By the road, life (floats)
(...) By blending “the mythic place” of the Serbian/Balkan ethos, the bar, with the metaphor Road, the paradigm of the stage movement, but at the same time the “basic unit” of metaphysical thinking, Milena Marković, with the drama The Forest is Glowing, sets out into that sphere of dramatic adventure for which only the bravest are capable - read: the calmest - creative spirits. In a bar, abandoned by the owner, devoid of customers, lacking in musicians and voices, “nothing is happening”; i.e. as we can expect form the authorial poetics that truly starts from the consequences of Chekhovian dramatic revolution, less than nothing happens, more precisely, a big Nothing rules the events.
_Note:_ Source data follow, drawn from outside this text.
# Vesicle trafficking > retrograde trafficking > protein cargo receptor activities > membrane protein cargo receptor (RER1)

Organism: Solanum lycopersicum
Source: MapMan bin assignment (MapMan store resource 539)

Genes assigned to this bin (3):
- LOC101246980 (protein RER1A-like)
- LOC101268521 (RER1 family protein)
- Solyc04g078510

Identifier: 22.2.2.5
Parent terms: is a Vesicle trafficking > retrograde trafficking > protein cargo receptor activities
Carbon fixation in photosynthetic organisms - Erythrobacter sp. THAF29
KEGG pathway erf00710
Organism: Erythrobacter sp. THAF29 (Prokaryotes > Bacteria > Alphaproteobacteria > Erythrobacter)
Class: Metabolism > Energy metabolism

CAM (Crassulacean acid metabolism), dark (module M00168, complete in this genome)
1. Phosphoenolpyruvate + CO2 => Oxaloacetate. Orthophosphate + Oxaloacetate <=> H2O + Phosphoenolpyruvate + CO2 (R00345, EC 4.1.1.31). Catalysed by phosphoenolpyruvate carboxylase: ppc (FIU90_05040).
2. Oxaloacetate => (S)-Malate. (S)-Malate + NAD+ <=> Oxaloacetate + NADH + H+ (R00342, EC 1.1.1.37). Catalysed by malate dehydrogenase: mdh (FIU90_11865).

CAM (Crassulacean acid metabolism), light (module M00169, complete in this genome)
1. (S)-Malate <=> Pyruvate + CO2. (S)-Malate + NADP+ <=> Pyruvate + CO2 + NADPH + H+ (R00216, EC 1.1.1.40). Catalysed by malate dehydrogenase (oxaloacetate-decarboxylating)(NADP+): tme (FIU90_01005).
2. Pyruvate => Phosphoenolpyruvate. ATP + Pyruvate + Orthophosphate <=> AMP + Phosphoenolpyruvate + Diphosphate (R00206, EC 2.7.9.1). Catalysed by pyruvate, orthophosphate dikinase: ppdK (FIU90_09925).

Reductive pentose phosphate cycle (Calvin cycle) (module M00165, partly present)
1. CO2 + D-Ribulose 1,5-bisphosphate => 3-Phospho-D-glycerate. Reaction R00024. No gene of this genome is placed on this step.
2. 3-Phospho-D-glycerate => 3-Phospho-D-glyceroyl phosphate. ATP + 3-Phospho-D-glycerate <=> ADP + 3-Phospho-D-glyceroyl phosphate (R01512, EC 2.7.2.3). Catalysed by phosphoglycerate kinase: pgk (FIU90_09235).
3. 3-Phospho-D-glyceroyl phosphate => D-Glyceraldehyde 3-phosphate. D-Glyceraldehyde 3-phosphate + Orthophosphate + NAD+ <=> 3-Phospho-D-glyceroyl phosphate + NADH + H+ (R01061, EC 1.2.1.12). Catalysed by glyceraldehyde 3-phosphate dehydrogenase (phosphorylating): gap (FIU90_09230).
4. D-Glyceraldehyde 3-phosphate <=> Glycerone phosphate (R01015, EC 5.3.1.1). Catalysed by triosephosphate isomerase (TIM): tpiA (FIU90_10480).
5. D-Glyceraldehyde 3-phosphate + Glycerone phosphate => D-Fructose 1,6-bisphosphate. D-Fructose 1,6-bisphosphate <=> Glycerone phosphate + D-Glyceraldehyde 3-phosphate (R01068, EC 4.1.2.13). Catalysed by fructose-bisphosphate aldolase, class I: fda (FIU90_09250).
6. D-Fructose 1,6-bisphosphate => D-Fructose 6-phosphate. D-Fructose 1,6-bisphosphate + H2O <=> D-Fructose 6-phosphate + Orthophosphate (R00762, EC 3.1.3.11). Catalysed by fructose-1,6-bisphosphatase II / sedoheptulose-1,7-bisphosphatase: glpX (FIU90_01380).
7. D-Fructose 6-phosphate + D-Glyceraldehyde 3-phosphate <=> D-Erythrose 4-phosphate + D-Xylulose 5-phosphate (R01067, EC 2.2.1.1). Catalysed by transketolase: tktA (FIU90_09225).
8. D-Erythrose 4-phosphate + Glycerone phosphate => Sedoheptulose 1,7-bisphosphate. Sedoheptulose 1,7-bisphosphate <=> Glycerone phosphate + D-Erythrose 4-phosphate (R01829, EC 4.1.2.13). Catalysed by fructose-bisphosphate aldolase, class I: fda.
9. From the product of step 7: D-Erythrose 4-phosphate + D-Fructose 6-phosphate => Sedoheptulose 7-phosphate + D-Glyceraldehyde 3-phosphate. Sedoheptulose 7-phosphate + D-Glyceraldehyde 3-phosphate <=> D-Erythrose 4-phosphate + D-Fructose 6-phosphate (R08575, EC 2.2.1.2). Catalysed by transaldolase: tal (FIU90_12535).
10. From the product of step 8: Sedoheptulose 1,7-bisphosphate => Sedoheptulose 7-phosphate. Sedoheptulose 1,7-bisphosphate + H2O <=> Sedoheptulose 7-phosphate + Orthophosphate (R01845, EC 3.1.3.11, 3.1.3.37). Catalysed by fructose-1,6-bisphosphatase II / sedoheptulose-1,7-bisphosphatase: glpX.
11. Sedoheptulose 7-phosphate + D-Glyceraldehyde 3-phosphate <=> D-Ribose 5-phosphate + D-Xylulose 5-phosphate (R01641, EC 2.2.1.1). Catalysed by transketolase: tktA.
12. D-Ribose 5-phosphate <=> D-Ribulose 5-phosphate (R01056, EC 5.3.1.6). Catalysed by ribose 5-phosphate isomerase B: ywlF (FIU90_09650).
13. From the product of step 11: D-Xylulose 5-phosphate => D-Ribulose 5-phosphate. D-Ribulose 5-phosphate <=> D-Xylulose 5-phosphate (R01529, EC 5.1.3.1). Catalysed by ribulose-phosphate 3-epimerase: rpe (FIU90_02860).
14. D-Ribulose 5-phosphate => D-Ribulose 1,5-bisphosphate. Reaction R01523. No gene of this genome is placed on this step.

Further reactions
- Oxaloacetate => Phosphoenolpyruvate. ATP + Oxaloacetate <=> ADP + Phosphoenolpyruvate + CO2 (R00341, EC 4.1.1.49). Catalysed by phosphoenolpyruvate carboxykinase (ATP): pckA (FIU90_06240).

Compounds on the map
H2O; CO2; Pyruvate; Oxaloacetate; L-Alanine; L-Aspartate; Phosphoenolpyruvate; D-Fructose 6-phosphate; Glycerone phosphate; D-Ribose 5-phosphate; D-Glyceraldehyde 3-phosphate; (S)-Malate; 3-Phospho-D-glycerate; D-Ribulose 5-phosphate; D-Xylulose 5-phosphate; 3-Phospho-D-glyceroyl phosphate; D-Erythrose 4-phosphate; D-Fructose 1,6-bisphosphate; Sedoheptulose 1,7-bisphosphate; D-Ribulose 1,5-bisphosphate; Sedoheptulose 7-phosphate

Modules complete in this genome
- CAM (Crassulacean acid metabolism), dark (M00168)
- CAM (Crassulacean acid metabolism), light (M00169)

Related pathways
- Glycolysis / Gluconeogenesis; Phenylalanine, tyrosine and tryptophan biosynthesis; Glyoxylate and dicarboxylate metabolism; Other carbon fixation pathways
Organism: Olea europaea
Source: MapMan bin assignment (PLAZA 5.0)

Genes assigned to this bin (1):
- Oeu026801.1

MapMan bin: Protein modification > S-nitrosylation > S-nitrosoglutathione reductase (GSNOR)
Identifier: 18.7.1
Parent terms: is a Protein modification > S-nitrosylation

At first sight, the bouncer/bar tender Coach and the bar singer Maca are close to Beckett’s ruins, from which only primary and primal knots of emotions have remained, floods of life defeats: they, just like the roughened idealists from Rails, through adventure suffer the waiting. The difference is established, nevertheless, in the field of allegorical: that which rarely and on the border of imagined, the subreal, even reaches, through the lost ones, them and their empty bars - Lole’s van with (bought) women, Owner in his last barren attempt to run from the assigned life-as-calculation, Lucky, the fugitive from Desire, as well as from Renouncement - all this unreliable, fragmentary dreg of the everyday represents the already experienced Life which rejected them and which is, also, on their side, denied and atomised, balanced and demystified. And still, that same life has not even remotely finished with them, the Road which is challenged/denied/despised is not terminated, although its contours are barely recognisable in the world of the ruined, dried out, hopelessly dirtied and (self)despised reality. (...) In the souls of the protagonists of The Forest is Glowing, it is empty down there - among the floods of memories, defeats and losses from which they flee into dreams - as well as up there, in the cold heights of superhuman Ideas supposed to offer comfort... LUCKY: Now I am an empty man, like a God’s angel.
Svetislav JOVANOV

S E L E C T O R ' S...R E P O R T......

 
Tomi Janezic obviously has a very strong artistic connection with the recent opus of Milena Markovic by which his directorial interest becomes sublime if not in the best, then at least in the most intriguing edition of controversial proportions.  Seemingly with a light ease and to everyone's joy, but in fact in a labouring, child-delivering manner, The Forest is Glowing offers and does not haste but delivers it all: a little sound, a little image, but that “little” that can be seen can sometimes be more than enough not only to be credible but also to make one wish to be different.  Interpretation, play, or in this unique case the mere Presence of actors on the spastically empty and dark stage - Jasna Djuricic, Boris Isakovic, Vlastimir-Djuza Stojiljkovic and others - and with great power enlivens people worn out by weakness, which Milena Markovic almost always poeticizes endowing them with the power of speech so they can spit out from their lungs much and far, even more importantly, the truthful and the truth-creating.  All this sheer grotesque treatment of the text, the thing itself, and the actors and the public, of course, implies the opening of a field of different and heterogeneous structures and realities, and this play opens so much that it could easily be praised and chided, as one wishes, so it is like a pub-based “Solaris.”  Yes, pub as destiny on some borderline, in cosmos probably, or in the black hole, intimately, “transitionally” and according to the other questions correctly.  This is sung by a glowing forest adorned with simplicity, this probably touches All and only this action is ultimately tolerated.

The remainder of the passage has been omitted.